Europa's Plumes: 3 Big Questions for NASA's Upcoming Mission

Scientists announced on Monday that they had used 20-year-old data to confirm that Jupiter's moon Europa is shooting liquid out into space. It's a hugely exciting finding, not just because it's only the second known example of a natural waterpark in space.

The discovery also means the next spacecraft to visit the frozen outpost may be able to get an easy peek at what's beneath the moon's surface simply by flying through the plume. But the discovery raises even more questions than it answers—and it may be a while before scientists can answer those questions, since they'll need to wait for a new spacecraft to reach the moon.

Three questions in particular stand out: Where do the plumes really come from? What is causing them? And, of course, will they help us find extraterrestrial life?

Let's step back catch up on what scientists know about Europa and its newly confirmed gushers. The moon is covered by dramatically cracked ice, but below it, scientists are pretty sure there's a giant subsurface ocean of salty water. That makes it one of the most enticing worlds in our solar system where life could be hiding.

For the past five years or so, scientists working from Hubble Space Telescope images have suspected the moon sports a few plumes breaking out into space. The new paper essentially confirms that, finding that in 1997, a now-retired spacecraft flew through a jet of liquid that upset the magnetic field and plasma around the moon.

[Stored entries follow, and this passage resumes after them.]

- dolichyl D-mannosyl phosphate + (alpha-D-mannosyl)(4)-beta-D-mannosyldiacetylchitobiosyldiphosphodolichol -> dolichyl phosphate(2-) + 2 proton + (alpha-D-mannosyl)(5)-beta-D-mannosyldiacetylchitobiosyldiphosphodolichol in the endoplasmic reticulum. dolichyl-phosphate-mannose-glycolipid alpha-mannosyltransferase (uterus), no gene assigned.
- dolichyl phosphate(2-) [endoplasmic reticulum] -> dolichyl phosphate(2-) [cytoplasm]. dolichol phosphate flippase (uterus), no gene assigned.
- dolichyl phosphate(2-) + GDP-alpha-D-mannose(2-) + proton -> dolichyl D-mannosyl phosphate + GDP(3-) in the cytoplasm. Dolichyl-phosphate D-mannosyltransferase (uterus), no gene assigned.
- dolichyl D-mannosyl phosphate [cytoplasm] -> dolichyl D-mannosyl phosphate [endoplasmic reticulum]. dolichol-phosphate mannose flippase (liver), no gene assigned.
- dolichyl D-mannosyl phosphate + (alpha-D-mannosyl)(5)-beta-D-mannosyldiacetylchitobiosyldiphosphodolichol -> dolichyl phosphate(2-) + 2 proton + (alpha-D-mannosyl)(6)-beta-D-mannosyldiacetylchitobiosyldiphosphodolichol in the endoplasmic reticulum. dolichyl-phosphate-mannose-glycolipid alpha-mannosyltransferase (uterus), no gene assigned.
- dolichyl D-mannosyl phosphate + (alpha-D-mannosyl)(6)-beta-D-mannosyldiacetylchitobiosyldiphosphodolichol -> dolichyl phosphate(2-) + 2 proton + (alpha-D-mannosyl)(7)-beta-D-mannosyldiacetylchitobiosyldiphosphodolichol in the endoplasmic reticulum. dolichyl-phosphate-mannose-glycolipid alpha-mannosyltransferase (uterus), no gene assigned.
- dolichyl D-mannosyl phosphate + (alpha-D-mannosyl)(7)-beta-D-mannosyldiacetylchitobiosyldiphosphodolichol -> dolichyl phosphate(2-) + 2 proton + (alpha-D-mannosyl)(8)-beta-D-mannosyldiacetylchitobiosyldiphosphodolichol in the endoplasmic reticulum. dolichyl-phosphate-mannose-glycolipid alpha-mannosyltransferase (uterus), no gene assigned.
- dolichyl beta-D-glucosyl phosphate + (alpha-D-mannosyl)(8)-beta-D-mannosyldiacetylchitobiosyldiphosphodolichol -> dolichyl phosphate(2-) + alpha-D-Glucosyl-(alpha-D-mannosyl)8-beta-D-mannosyl-diacetylchitobiosyldiphosphodolichol + 2 proton in the endoplasmic reticulum. dolichyl-phosphate-glucose-glycolipid alpha-glucosyltransferase (uterus), no gene assigned.
- dolichyl beta-D-glucosyl phosphate + alpha-D-Glucosyl-(alpha-D-mannosyl)8-beta-D-mannosyl-diacetylchitobiosyldiphosphodolichol -> dolichyl phosphate(2-) + (alpha-D-Glucosyl)2-(alpha-D-mannosyl)8-beta-D-mannosyl-diacetylchitobiosyldiphosphodolichol + 2 proton in the endoplasmic reticulum. dolichyl-phosphate-glucose-glycolipid alpha-glucosyltransferase (uterus), no gene assigned.
- dolichyl beta-D-glucosyl phosphate + (alpha-D-Glucosyl)2-(alpha-D-mannosyl)8-beta-D-mannosyl-diacetylchitobiosyldiphosphodolichol -> dolichyl phosphate(2-) + (alpha-D-Glucosyl)3-(alpha-D-mannosyl)8-beta-D-mannosyl-diacetylchitobiosyldiphosphodolichol + 2 proton in the endoplasmic reticulum. dolichyl-phosphate-glucose-glycolipid alpha-glucosyltransferase (uterus), no gene assigned.
- protein-linked asparagine residue (N-glycosylation site) + (alpha-D-Glucosyl)3-(alpha-D-mannosyl)8-beta-D-mannosyl-diacetylchitobiosyldiphosphodolichol -> dolichyl diphosphate + (alpha-D-Glucosyl)3-(alpha-D-mannosyl)8-beta-D-mannosyl-diacetylchitobiosyl-L-asparagine (protein) in the endoplasmic reticulum. Dolichyl-diphosphooligosaccharide:protein-L-asparagine oligopolysaccharidotransferase (uterus), no gene assigned.
- dolichyl diphosphate + water -> dolichyl phosphate(2-) + 4 proton + hydrogenphosphate in the endoplasmic reticulum. Dolichyl-diphosphate phosphohydrolase, human (uterus), no gene assigned.
- (alpha-D-Glucosyl)3-(alpha-D-mannosyl)8-beta-D-mannosyl-diacetylchitobiosyl-L-asparagine (protein) + water -> (alpha-D-Glucosyl)2-(alpha-D-mannosyl)8-beta-D-mannosyl-diacetylchitobiosyl-L-asparagine (protein) + D-glucopyranose in the endoplasmic reticulum. mannosyl-oligosaccharide glucosidase, endoplasmic reticulum, encoded by HGNC:24862.
- (alpha-D-Glucosyl)2-(alpha-D-mannosyl)8-beta-D-mannosyl-diacetylchitobiosyl-L-asparagine (protein) + water -> (alpha-D-Glucosyl)-(alpha-D-mannosyl)8-beta-D-mannosyl-diacetylchitobiosyl-L-asparagine (protein) + D-glucopyranose in the endoplasmic reticulum. mannosyl-oligosaccharide glucosidase, endoplasmic reticulum, encoded by HGNC:4138 and HGNC:941.
- (alpha-D-Glucosyl)-(alpha-D-mannosyl)8-beta-D-mannosyl-diacetylchitobiosyl-L-asparagine (protein) + water -> D-glucopyranose + (alpha-D-mannosyl)8-beta-D-mannosyl-diacetylchitobiosyl-L-asparagine (protein) in the endoplasmic reticulum. mannosyl-oligosaccharide glucosidase, endoplasmic reticulum, encoded by HGNC:4138 and HGNC:941.
- water + (alpha-D-mannosyl)8-beta-D-mannosyl-diacetylchitobiosyl-L-asparagine (protein) -> (alpha-D-mannosyl)7-beta-D-mannosyl-diacetylchitobiosyl-L-asparagine, isoform B (protein) + D-mannose in the endoplasmic reticulum. mannosyl-oligosaccharide 1,2-alpha-mannosidase, endoplasmic reticulum, encoded by HGNC:6823.
- (alpha-D-mannosyl)7-beta-D-mannosyl-diacetylchitobiosyl-L-asparagine, isoform B (protein) [endoplasmic reticulum] -> (alpha-D-mannosyl)7-beta-D-mannosyl-diacetylchitobiosyl-L-asparagine, isoform B (protein) [Golgi apparatus]. m7masnB transport from endoplasmic reticulum to Golgi apparatus, no gene assigned.
- water + (alpha-D-mannosyl)7-beta-D-mannosyl-diacetylchitobiosyl-L-asparagine, isoform B (protein) -> (alpha-D-mannosyl)6-beta-D-mannosyl-diacetylchitobiosyl-L-asparagine (protein) + D-mannose in the Golgi apparatus. mannosyl-oligosaccharide 1,2-alpha-mannosidase, Golgi apparatus, encoded by HGNC:19080 or HGNC:6821 or HGNC:6822.
- water + (alpha-D-mannosyl)6-beta-D-mannosyl-diacetylchitobiosyl-L-asparagine (protein) -> (alpha-D-mannosyl)5-beta-D-mannosyl-diacetylchitobiosyl-L-asparagine (protein) + D-mannose in the Golgi apparatus. mannosyl-oligosaccharide 1,2-alpha-mannosidase, Golgi apparatus, encoded by HGNC:19080 or HGNC:6821 or HGNC:6822.
- water + (alpha-D-mannosyl)5-beta-D-mannosyl-diacetylchitobiosyl-L-asparagine (protein) -> (alpha-D-mannosyl)4-beta-D-mannosyl-diacetylchitobiosyl-L-asparagine (protein) + D-mannose in the Golgi apparatus. mannosyl-oligosaccharide 1,2-alpha-mannosidase, Golgi apparatus, encoded by HGNC:19080 or HGNC:6821 or HGNC:6822.
- (alpha-D-mannosyl)4-beta-D-mannosyl-diacetylchitobiosyl-L-asparagine (protein) + UDP-N-acetyl-alpha-D-glucosamine(2-) -> proton + (N-acetyl-D-glucosaminyl-(alpha-D-mannosyl)4-beta-D-mannosyl-diacetylchitobiosyl)-L-asparagine (protein) + UDP(3-) in the Golgi apparatus. alpha-1,3-mannosyl-glycoprotein 2-beta-N-acetylglucosaminyltransferase, encoded by HGNC:7044.
- 2 water + (N-acetyl-D-glucosaminyl-(alpha-D-mannosyl)4-beta-D-mannosyl-diacetylchitobiosyl)-L-asparagine (protein) -> 2 D-mannose + (N-acetyl-D-glucosaminyl-(alpha-D-mannosyl)2-beta-D-mannosyl-diacetylchitobiosyl)-L-asparagine (protein) in the Golgi apparatus. mannosyl-oligosaccharide 1,3-1,6-alpha-mannosidase, encoded by HGNC:6824 or HGNC:6825.
- (N-acetyl-D-glucosaminyl-(alpha-D-mannosyl)2-beta-D-mannosyl-diacetylchitobiosyl)-L-asparagine (protein) + UDP-N-acetyl-alpha-D-glucosamine(2-) -> proton + ((N-acetyl-D-glucosaminyl)2-(alpha-D-mannosyl)2-beta-D-mannosyl-diacetylchitobiosyl)-L-asparagine (protein) + UDP(3-) in the Golgi apparatus. alpha-1,6-mannosyl-glycoprotein 2-beta-N-acetylglucosaminyltransferase, encoded by HGNC:7045.
- GDP-L-fucose(2-) + water + ((N-acetyl-D-glucosaminyl)2-(alpha-D-mannosyl)2-beta-D-mannosyl-diacetylchitobiosyl)-L-asparagine (protein) -> N(4)-{N-acetyl-beta-D-glucosaminyl-(1->2)-alpha-D-mannosyl-(1->3)-[N-acetyl-beta-D-glucosaminyl-(1->2)-alpha-D-mannosyl-(1->6)]-beta-D-mannosyl-(1->4)-N-acetyl-beta-D-glucosaminyl-(1->4)-[alpha-L-fucosyl-(1->6)]-N-acetyl-beta-D-glucosaminyl}-L-asparagine + GDP(3-) + proton in the Golgi apparatus. glycoprotein 6-alpha-L-fucosyltransferase, encoded by HGNC:4019.
- N(4)-{N-acetyl-beta-D-glucosaminyl-(1->2)-alpha-D-mannosyl-(1->3)-[N-acetyl-beta-D-glucosaminyl-(1->2)-alpha-D-mannosyl-(1->6)]-beta-D-mannosyl-(1->4)-N-acetyl-beta-D-glucosaminyl-(1->4)-[alpha-L-fucosyl-(1->6)]-N-acetyl-beta-D-glucosaminyl}-L-asparagine + 2 UDP-D-galactose(2-) -> water + 2 proton + {[galactosyl-(1,4)-N-Acetyl-glucosaminyl-(1,2)-mannosyl-(1,3)-],[N-acetyl-glucosaminyl-(1,2)-mannosyl-(1,6)-]mannosyl-(1,4)-N-acetyl-glucosaminyl-(1,4)-[fucosyl-(1,6)]-N-acetyl-glucosaminyl}asparagine + 2 UDP(3-) in the Golgi apparatus. beta-N-acetylglucosaminylglycopeptide beta-1,4-galactosyltransferase, encoded by HGNC:924 or HGNC:925 or HGNC:926 or HGNC:928.
- 2 CMP-N-acetyl-beta-neuraminate(2-) + {[galactosyl-(1,4)-N-Acetyl-glucosaminyl-(1,2)-mannosyl-(1,3)-],[N-acetyl-glucosaminyl-(1,2)-mannosyl-(1,6)-]mannosyl-(1,4)-N-acetyl-glucosaminyl-(1,4)-[fucosyl-(1,6)]-N-acetyl-glucosaminyl}asparagine -> 2 CMP(2-) + 2 proton + PA6 in the Golgi apparatus. beta-galactoside alpha-2,6-sialyltransferase, encoded by HGNC:10860.
- ((N-acetyl-D-glucosaminyl)2-(alpha-D-mannosyl)2-beta-D-mannosyl-diacetylchitobiosyl)-L-asparagine (protein) + UDP-N-acetyl-alpha-D-glucosamine(2-) -> proton + N-Acetyl-beta-D-glucosaminyl-1,2-alpha-D-mannosyl-1,3-(N-acetyl-beta-D-glucosaminyl-1,2-alpha-D-mannosyl-1,6)-(N-acetyl-beta-D-glucosaminyl-1,4)-beta-D-mannosyl-1,4-N-acetyl-beta-D-glucosaminyl-R + UDP(3-) in the Golgi apparatus. beta-1,4-mannosyl-glycoprotein 4-beta-N-acetylglucosaminyltransferase, encoded by HGNC:7046.
- water + (alpha-D-mannosyl)7-beta-D-mannosyl-diacetylchitobiosyl-L-asparagine, isoform B (protein) -> (alpha-D-mannosyl)6-beta-D-mannosyl-diacetylchitobiosyl-L-asparagine (protein) + D-mannose in the Golgi apparatus. mannosyl-oligosaccharide 1,2-alpha-mannosidase, Golgi apparatus, encoded by HGNC:19080 or HGNC:6821 or HGNC:6822.
- water + (alpha-D-mannosyl)6-beta-D-mannosyl-diacetylchitobiosyl-L-asparagine (protein) -> (alpha-D-mannosyl)5-beta-D-mannosyl-diacetylchitobiosyl-L-asparagine (protein) + D-mannose in the Golgi apparatus. mannosyl-oligosaccharide 1,2-alpha-mannosidase, Golgi apparatus, encoded by HGNC:19080 or HGNC:6821 or HGNC:6822.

But if you give a scientist a new planetary feature, they're going to ask how it works. "Just because it's a plume, they haven't yet demonstrated that it comes from an ocean," Carolyn Porco, a planetary scientist at the Space Science Institute in Colorado who wasn't involved in the new research, told Newsweek.

Porco was the leader of the imaging team for the Cassini mission, which confirmed that Saturn's moon Enceladus spurts geysers of salty water from its own subsurface ocean out through its south pole. She worries that instead, the Europa plume may be gushing out from an isolated underground lake, or even just a patch of surface ice evaporating away. In order to know for sure, she wants to see evidence of salt in the plume, which would only be possible if it were coming from the hidden ocean.

Where the plumes are coming from addresses just one facet of how they work, and here again, scientists can figure out only so much from a distance. They know that the plumes are shorter than those on Enceladus. Only the old spacecraft's closest approach, about 250 miles above Europa's surface, caught the plume's signal. Their size is likely limited by the moon's larger size and stronger gravity that plumes must fight.

Scientists aren't sure yet how many plumes there are, or how they are spread over Europa's surface, although the one identified Monday is near the moon's equator. They may be caused by fractures in the moon's icy shell opening and closing as Jupiter's gravity tugs on it, but that's just an educated guess right now.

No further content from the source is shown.